24 Ocak 2017 - 15:13 - Güncelleme: 01 Şubat 2017 - 11:54
Reklam

Bahçelievler'de mütevazi bir ofiste kültürel faaliyetlerini sürdüren, Aşık Veysel'in yeğeni ve öğrencisi Ozan Birçare (Halis Şahin) ile sizler için görüştük...

Kültürel faaliyetlerine ve şiir yazmaya devam eden Ozan Birçare Gazete365'ten Melek Bayhan'ın sorularına seslendirdiği dörtlüklerle cevap verdi. Şiir benim ana dilim diyen Ozan Birçare, "Ozan, hiç bitmeyen ledün kalemiyle halkının dertlerini yazandır. Ozan sanatçısız, sanatçıda ozansız olmaz" dedi.

Dünya çarkı doğru yöne dönerse...
Silahlar yok olup ateş sönerse...
Yaralar sarılıp acı dinerse...
O zaman var olur insan dünyası...
Bizleri sıcak, samimi ve sevecen tavırlarıyla karşılayan Ozan Birçare röportaja bir dörtlüğünden seslendirerek başladı.

Adınız Halis Şahin. Ozan Birçare ismi nereden geliyor? Anlamı nedir?
- Ozan Birçare, mahlas ismimdir. Ozan Birçare ismini değerli dost meslektaşlarım ozanlardan aldım. Birçare, 'çaresizlere çare olmak' anlamını taşır. Gönül istiyor ki, bin çare olalım. Ama gücümün yettiği kadar, çaresizlere birer birer çare olabiliyorsam ne mutlu bana...  

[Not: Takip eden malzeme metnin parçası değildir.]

One subsystem of AGORA2 Dialister succinatiphilus YIT 11850, a genome-scale metabolic model of Dialister succinatiphilus YIT 11850, version 2.01: 12 reactions and 11 genes.

1. Deoxyribokinase, EC 2.7.1.15
   ATP + 2-deoxy-D-ribose → 2-deoxy-D-ribose 5-phosphate(2-) + ADP + H+  (cytosol)
   Genes: g.27482.CDS.708
   Rhea 30874; KEGG R02750; MetaNetX MNXR97781

2. 2-Deoxy-D-ribose-5-phosphate acetaldehyde-lyase, EC 4.1.2.4
   2-deoxy-D-ribose 5-phosphate(2-) ⇌ Acetaldehyde + Glyceraldehyde 3-phosphate  (cytosol)
   Genes: g.27482.CDS.1793
   MetaNetX MNXR50871

3. Transaldolase, EC 2.2.1.2
   Glyceraldehyde 3-phosphate + Sedoheptulose 7-phosphate ⇌ D-Erythrose 4-phosphate + D-Fructose 6-phosphate  (cytosol)
   Genes: 742743.3.1487_41.peg
   KEGG R01827; MetaNetX MNXR104715

4. Sedoheptulose 1,7-bisphosphate D-glyceraldehyde-3-phosphate-lyase, EC 4.1.2.13
   Sedoheptulose 1,7-bisphosphate ⇌ Dihydroxyacetone phosphate + D-Erythrose 4-phosphate  (cytosol)
   Genes: g.27482.CDS.995
   MetaNetX MNXR2186

5. Transketolase, EC 2.2.1.1
   D-Erythrose 4-phosphate + D-xylulose 5-phosphate(2-) ⇌ D-Fructose 6-phosphate + Glyceraldehyde 3-phosphate  (cytosol)
   Genes: 742743.3.616_43.peg or 742743.3.617_44.peg
   KEGG R01830; MetaNetX MNXR104869

6. Transketolase, EC 2.2.1.1
   alpha-D-Ribose 5-phosphate + D-xylulose 5-phosphate(2-) ⇌ Glyceraldehyde 3-phosphate + Sedoheptulose 7-phosphate  (cytosol)
   Genes: 742743.3.616_43.peg or 742743.3.617_44.peg
   MetaNetX MNXR104868

7. ATPSedoheptulose 7-phosphate 1-phosphotransferase, EC 2.7.1.11
   ATP + Sedoheptulose 7-phosphate → ADP + H+ + Sedoheptulose 1,7-bisphosphate  (cytosol)
   Genes: g.27482.CDS.1569
   MetaNetX MNXR4174

8. Ribokinase, EC 2.7.1.15
   ATP + D-ribose → ADP + H+ + alpha-D-Ribose 5-phosphate  (cytosol)
   Genes: g.27482.CDS.708
   MetaNetX MNXR103431

9. Phosphoribosylpyrophosphate Synthetase, EC 2.7.6.1
   ATP + alpha-D-Ribose 5-phosphate ⇌ AMP + H+ + 5-Phospho-alpha-D-ribose 1-diphosphate  (cytosol)
   Genes: g.27482.CDS.5
   MetaNetX MNXR103215

10. Ribose-5-Phosphate Isomerase, EC 5.3.1.6
   alpha-D-Ribose 5-phosphate ⇌ D-ribulose 5-phosphate(2-)  (cytosol)
   Genes: 742743.3.481_40.peg
   MetaNetX MNXR104084

11. Ribulose 5-Phosphate 3-Epimerase, EC 5.1.3.1
   D-ribulose 5-phosphate(2-) ⇌ D-xylulose 5-phosphate(2-)  (cytosol)
   Genes: g.27482.CDS.949
   KEGG R01529; MetaNetX MNXR104083

12. D-Ribulokinase, EC 2.7.1.47
   ATP + D-ribulose → ADP + H+ + D-ribulose 5-phosphate(2-)  (cytosol)
   Genes: g.27482.CDS.1921

Subsystem: Pentose phosphate pathway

Aşık Veysel'in yeğeni ve öğrencisi olmak nasıl bir duygu?
- Tabiî ki muazzam bir duygu. Tabii ki misyon ve sorumluluk yükleyen bir duygu. Bu duyguları tam teferruatıyla anlatmam için bu ne kağıt, ne kalem, nede zaman yeter. Ancak, şunu söyleye bilirim, geniş yönlü düşündüren ağır ve derin duygulardır. Ozanlar diyarı memleketim Sivas'ta 6 yaşındayken babam vefat etti, yetim kaldım. Dayım Aşık Veysel, ablama ve bana sahip çıkarak evine götürdü. Bizleri okuttu ve eğitti. Ondan aldığım ilhamla, bilgi ve birikimimi artırarak kalemimi güçlendirmeye çalıştım. Dayım Aşık Veysel'e layık olmaya çalıştım. O gün, bugündür sürekli, tam 54 yıldır yazıyorum.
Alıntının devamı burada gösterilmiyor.